Ramanujan's Letter (2)

I will attempt to develop further the insights in yesterday's blog entry that were directly related to the remarkable formula for 1/24 (given by Ramanujan in his 1st letter to Hardy).

Once again we showed - using this formula - how a fascinating sum over the natural number expression can be given for – 1/12.

Now according to the Riemann Zeta function,

ζ(– 1) = – 1/12. Likewise, perhaps surprisingly, ζ(– 13) = – 1/12.

So if we let 1/s = – 1/12, then s =  – 12. Therefore ζ(– 13) = ζ(s – 1).

Then we have the remarkable result that ζ(s – 1) = 1/s

Therefore the result of the Riemann zeta function for ζ(– 13), where s =  – 12 is given by the reciprocal of s, = – 1/12.

In other words, the result of the function for this negative value of s, where s relates to the dimensional power (to which successive natural numbers are raised) is given directly as the reciprocal of that same dimensional number.

So if we were to write out - according to the Riemann zeta function - the numerical expression corresponding to ζ(– 13), we would obtain the following,

ζ(– 13) = 1¹³ + 2¹³ + 3¹³ + 4¹³ +...   = – 1/12.
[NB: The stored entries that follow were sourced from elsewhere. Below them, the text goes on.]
Porphyrin and chlorophyll metabolism in Lactiplantibacillus plantarum
Subsystem of Lactobacillus plantarum strain FlyG2.1.8 (Tjmoutinho/Lactobacillus), a genome-scale metabolic model of Lactiplantibacillus plantarum. It holds 18 reactions and 5 genes.
The model file names no subsystems; reactions are grouped by the subsystem or pathway that their identifiers have in BiGG, VMH, KEGG or MetaCyc.

- 2 H+ + Cobalt-precorrin 8 <=> Cobyrinate in the cytosol. precorrin-8X methylmutase (EC 5.4.1.2, 5.4.99.60), encoded by 1590_._603_._peg_._2011.
- 3 H+ + Precorrin 8 <=> Hydrogenobyrinate in the cytosol. Precorrin 8X 11,12-methylmutase (EC 5.4.1.2, 5.4.99.61), encoded by 1590_._603_._peg_._2011.
- 2 H2O + 2 ATP + 2 L-Glutamine + Hydrogenobyrinate <=> 2 ADP + 2 Phosphate + 2 L-Glutamate + 2 H+ + Hydrogenobyrinate diamide in the cytosol. rxn06887 (EC 6.3.5.9), encoded by 1590_._603_._peg_._1617.
- ATP + L-Glutamate + tRNA-Glu => PPi + AMP + H+ + L-Glutamyl-tRNA-Glu in the cytosol. L-Glutamate:tRNA(Glu) ligase (AMP-forming) (EC 6.1.1.17, 6.1.1.24), encoded by 1590_._603_._peg_._1914.
- Protoporphyrin + Fe2+ <=> Heme + 2 H+ in the cytosol. protoheme ferro-lyase (protoporphyrin-forming) (EC 4.99.1.1), encoded by 1590_._603_._peg_._3215.
- Nicotinate ribonucleotide + Dimethylbenzimidazole => H+ + Niacin + alpha-Ribazole 5'-phosphate in the cytosol. Nicotinate-nucleotide:dimethylbenzimidazole phospho-D-ribosyltransferase (EC 2.4.2.21), no gene assigned.
- H2O + alpha-Ribazole 5'-phosphate => Phosphate + alpha-Ribazole in the cytosol. alpha-ribazole 5-phosphate phosphatase (EC 3.1.3.73), no gene assigned.
- alpha-Ribazole + Adenosylcobinamide-GDP => H+ + GMP + Calomide in the cytosol. Adenosylcobalamin 5'-phosphate synthase (EC 2.7.8.26), no gene assigned.
- ATP + H+ + Cobinamide => Triphosphate + Adenosyl cobinamide in the cytosol. ATP:cobinamide Cobeta-adenosyltransferase (EC 2.5.1.17), no gene assigned.
- ATP + Adenosyl cobinamide <=> ADP + H+ + Adenosyl cobinamide phosphate in the cytosol. Adenosyl cobinamide kinase (EC 2.7.1.156), encoded by 1590_._603_._peg_._2696.
- GTP + Adenosyl cobinamide <=> GDP + H+ + Adenosyl cobinamide phosphate in the cytosol. rxn04413 (EC 2.7.1.156), encoded by 1590_._603_._peg_._2696.
- GTP + Adenosyl cobinamide phosphate => PPi + H+ + Adenosylcobinamide-GDP in the cytosol. Adenosyl cobinamide phosphate guanyltransferase (EC 2.7.7.62), no gene assigned.
- 6 H2O + 2 Protoporphyrin => 3 O2 + 2 ProtoporphyrinogenIX in the cytosol. Protoporphyrinogen-IX:oxygen oxidoreductase (EC 1.3.3.4), no gene assigned.
- 2 H2O + 2 CO2 + ProtoporphyrinogenIX => O2 + 2 H+ + CoproporphyrinogenIII in the cytosol. Coproporphyrinogen:oxygen oxidoreductase(decarboxylating) (EC 1.3.3.3), no gene assigned.
- 4 CO2 + CoproporphyrinogenIII => 4 H+ + UroporphyrinogenIII in the cytosol. Uroporphyrinogen-III carboxy-lyase (EC 4.1.1.37), no gene assigned.
- 2 S-Adenosyl-L-methionine + UroporphyrinogenIII => 2 S-Adenosyl-homocysteine + H+ + Precorrin 2 in the cytosol. S-Adenosyl-L-methionine:uroporphyrin-III C-methyltransferase (EC 2.1.1.107), no gene assigned.
- NAD + Precorrin 2 => NADH + 2 H+ + Sirohydrochlorin in the cytosol. S-Adenosyl-L-methionine:uroporphyrin-III C-methyltransferase (EC 1.3.1.76), no gene assigned.
- Sirohydrochlorin + Fe2+ => 2 H+ + Siroheme in the cytosol. S-Adenosyl-L-methionine:uroporphyrin-III C-methyltransferase (EC 4.99.1.4), no gene assigned.

Genes: 1590_._603_._peg_._1617, 1590_._603_._peg_._1914, 1590_._603_._peg_._2696, 1590_._603_._peg_._2011, 1590_._603_._peg_._3215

However clearly this result has no meaning in terms of the standard analytic manner of interpreting the sums of series.

The reason for this is that a new holistic manner of interpretation is now required to make sense of this result (which is non-intuitive in conventional mathematical terms).

And there is a deep clue in the very nature of the result as to what is involved.

In conventional analytic terms, the numerical sum  of terms of an expression is treated in a reduced quantitative fashion, where ultimately it is interpreted with respect to the base values of each term (raised to the default dimensional power of 1).

Thus 1¹³ from this perspective = 1 (i.e. 1¹), 2¹³ = 8092 (i.e. 8092¹), 3¹³ = 1594323 (i.e. 1594323¹) and so on.

Thus when we attempt to add these terms, the series quickly diverges (to what in reduced quantitative terms is expressed as ∞).

However when we invert this whole process and now look at the series directly from the dimensional power, with no regard for the specific base values that arise, we can see that the actual result i.e. – 1/12 can in fact be meaningfully related to the common dimensional - rather than varying base - numbers that arise.

In other words, the true meaning of the series is holistic where the overall dimensional structure of terms - rather than the specific value of each term - is what is relevant in this context.

So from this holistic perspective, we cannot give the terms in the series expansion a separate i.e. part, identity, as each term only has meaning in the overall relational context of the series which is directly of a qualitative holistic nature, which however can then - indirectly - be given  a distinct quantitative interpretation!.

Therefore, once again,

 ζ(– 13) = 1¹³ + 2¹³ + 3¹³ + 4¹³ +...   =  – 1/12, has no meaning from the standard analytic perspective.

However we have already provided an alternative expression which does - indirectly - offer an intuitively satisfying value for – 1/12.

And remarkably when we look at this alternative expression the numerators of each term, can be seen to exactly replicate the corresponding terms in the Riemann expansion for ζ(– 13). 

So, as given in yesterday's entry,

2. 1¹³/(1 –  e^2π ) + 2. 2¹³/(1 –  e^4π ) + 2. 3¹³/(1 –  e^6π ) +...    = – 1/12.

Now, to achieve direct comparison with the Riemann function we can take the 2  out of the numerator and divide the denominator in each case by 2.

So the numerator of the 1st term for example would now be 1¹³, bearing direct comparison with the corresponding term in the Riemann zeta function.

The denominator of this term would then be given as (1 –  e^2π )/2.

Therefore the significance of the denominator term in each case is that it provides a ready means of providing the necessary holistic conversion for the corresponding terms in the Riemann zeta function.

And just as analytic interpretation is strongly based on linear rational notions - where literally all real quantitative values are ultimately interpreted in 1-dimensional  terms (as lying on the number line) - holistic interpretation, indirectly, is strongly based on circular quantitative notions (relating to the unit circle in the complex plane) that directly are understood in a intuitive manner.

So we can readily see in our denominator "conversions" this strong circular aspect, with the dimensional value to which e is raised representing natural number multiples of 2π (as the circumference of the unit circle).